We had been together for a year-and-a-half. I had a two-week holiday here to see Roman because we kind of had a long distance relationsh­ip after our master’s degrees. Wellington turned it on: it was still, it was sunny; it was blissful. Then we moved here and I said to Roman: ‘‘Ugh, I hate the wind.’’ He’s like: ‘‘Well, you know, they call it ‘Windy Wellington’...’’

I went to work for the ACC tribunal, and I saw a different way of working. It was hard. It was intellectu­ally stimulatin­g. But it wasn’t that high-pressure, high-stress, emotional work that you get as a barrister in London. Also, we were ocean swimming, going for bush walks, tramps – all these things I didn’t even know really existed. This whole new lifestyle opened up.

I had my flat in London, I had my job; I felt quite independen­t, I could see the trajectory of my life... Then we moved to New Zealand, and we lived in this tiny little flat that was really drafty. I think I was a bit shy of my accent and feeling different, which was in total contrast to how I felt in England where I completely fitted in. Roman’s parents at the time lived in Sydney, his brother lives in Sydney; my parents are in the UK. I guess it was kind of makeor-break because there’s nowhere to escape to! It was quite difficult, looking back. But obviously, it was worth it.

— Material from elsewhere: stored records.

Protein modification > targeting peptide maturation > mitochondrion > MPP mitochondrial signal peptidase heterodimer > subunit alpha
Digitaria exilis, MapMan bin assignment (PLAZA 5.0)

Identifier: 18.11.2.2.1
Parent terms: is a Protein modification > targeting peptide maturation > mitochondrion > MPP mitochondrial signal peptidase heterodimer

Genes assigned to this bin (6):
Dexi5B01G0003480 Dexi3A01G0018410 Dexi5A01G0003440 Dexi5A01G0039950 Dexi3B01G0018900 Dexi5B01G0039620
# RNA biosynthesis > RNA polymerase II-dependent transcription > transcription initiation > TFIIe basal transcription factor heterodimer > subunit beta

Organism: Micromonas commoda
Source: MapMan bin assignment (PLAZA 5.0)

Genes assigned to this bin (1):
- MCO15G364

Identifier: 15.3.3.3.2
Parent terms: is a RNA biosynthesis > RNA polymerase II-dependent transcription > transcription initiation > TFIIe basal transcription factor heterodimer
One subsystem of EMBL GEMs Vibrio breoganii FF50, a genome-scale metabolic model of Vibrio breoganii FF50: 12 reactions and 16 genes.
The model file names no subsystems; reactions are grouped by the subsystem or pathway that their identifiers have in BiGG, VMH, KEGG or MetaCyc.

reaction | equation | compartment | EC | gene rule | PMID
Allantoinase | Allantoin + H2O => Allantoate + H+ | cytosol | 3.5.2.5 | WP_065209611.1 or WP_065210848.1 | -
GLYCL 2 | CO2 + 5,10-Methylenetetrahydrofolate + Nicotinamide adenine dinucleotide - reduced + Ammonium => Glycine + Nicotinamide adenine dinucleotide + 5,6,7,8-Tetrahydrofolate | cytosol | 2.1.2.10 | WP_017027695.1 | -
Nitrous oxide reductase (nadh) | H+ + Nitrous oxide + Nicotinamide adenine dinucleotide - reduced => H2O + Nicotinamide adenine dinucleotide + Nitrogen | cytosol | 1.7.99.6 | hcp [WP_017242904_1] | -
Nitrate reductase (Ubiquinol-8) | Ubiquinol-8 [cytosol] + Nitrate [periplasm] => Ubiquinone-8 [cytosol] + H2O [periplasm] + Nitrite [periplasm] | several | - | (OCU35_RS17615 [WP_017028723_1] and napA [WP_017028724_1] and WP_065210540.1) or (OCU35_RS17615 [WP_017028723_1] and napA [WP_017028724_1] and WP_065210540.1 and WP_065210993.1 and WP_065210994.1) | -
Nitrite Reductase (Ubiquinole-8, periplasm) | 3 Ubiquinol-8 [cytosol] + 2 H+ [periplasm] + Nitrite [periplasm] => 3 Ubiquinone-8 [cytosol] + 2 H2O [periplasm] + Ammonium [periplasm] | several | - | nrfD [WP_017027945_1] and WP_017027946.1 and nrfB [WP_017027947_1] and WP_017027948.1 | -
Nitrite Reductase (Menaquinole-8, periplasm) | 3 Menaquinol 8 [cytosol] + 2 H+ [periplasm] + Nitrite [periplasm] => 3 Menaquinone 8 [cytosol] + 2 H2O [periplasm] + Ammonium [periplasm] | several | - | nrfD [WP_017027945_1] and WP_017027946.1 and nrfB [WP_017027947_1] and WP_017027948.1 | -
Nitrate reductase (Menaquinol-8) (periplasm) | Menaquinol 8 [cytosol] + Nitrate [periplasm] => Menaquinone 8 [cytosol] + H2O [periplasm] + Nitrite [periplasm] | several | 1.7.99.4 | OCU35_RS17615 [WP_017028723_1] and napA [WP_017028724_1] and WP_065210540.1 | -
Nitric oxide dioxygenase | Nicotinamide adenine dinucleotide - reduced + 2 Nitric oxide + 2 O2 => H+ + Nicotinamide adenine dinucleotide + 2 Nitrate | cytosol | 1.14.12.17 | WP_065210277.1 | -
Ferredoxin-nitrate reductase | 2 H+ + Nitrate + 2 Reduced ferredoxin => H2O + Nitrite + 2 Oxidized ferredoxin | cytosol | 1.7.7.2 | WP_065210473.1 | -
Nitric oxide dioxygenase | Nicotinamide adenine dinucleotide phosphate - reduced + 2 Nitric oxide + 2 O2 => H+ + Nicotinamide adenine dinucleotide phosphate + 2 Nitrate | cytosol | 1.14.12.17 | WP_065210277.1 | -
Tyramine:oxygen oxidoreductase(deaminating)(flavin-containing) (periplasm) | H2O + O2 + Tyramine => 4-Hydroxyphenylacetaldehyde + Hydrogen peroxide + Ammonium | periplasm | 1.4.99.4 | - | -
Ureidoglycolate hydrolase | 2 H+ + H2O + (-)-Ureidoglycolate => CO2 + Glyoxylate + 2 Ammonium | cytosol | 3.5.3.19 | WP_017029516.1 | -

Genes: WP_065209611.1, WP_065210848.1, WP_017027695.1, hcp, WP_065210473.1, OCU35_RS17615, napA, WP_065210540.1, WP_065210993.1, WP_065210994.1, WP_065210277.1, nrfD, WP_017027946.1, nrfB, WP_017027948.1, WP_017029516.1

Subsystem: Nitrogen metabolism
Glycogen metabolism in Thalassarche chlororhynchos

Class: Glycan biosynthesis. Proteins placed by automatic annotation (unreviewed entries).

Other members. Genes: Phka1 (THACHL_R11179, A0A7L3J2U0), Phka2_0 (THACHL_R12743, A0A7L3J3I7), Phka2_1 (THACHL_R10880, A0A7L3JC48)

He is very good at speaking to all manner of different people. He’ll find that common thread, or something that connects him to somebody else, be it sport, or love of the outdoors, business, family values, travel...

He and the kids do crazy things that I would just not do. The other night, they pushed the garden sofas together to make like, a massive day bed. And then they slept on it, overnight. Outside!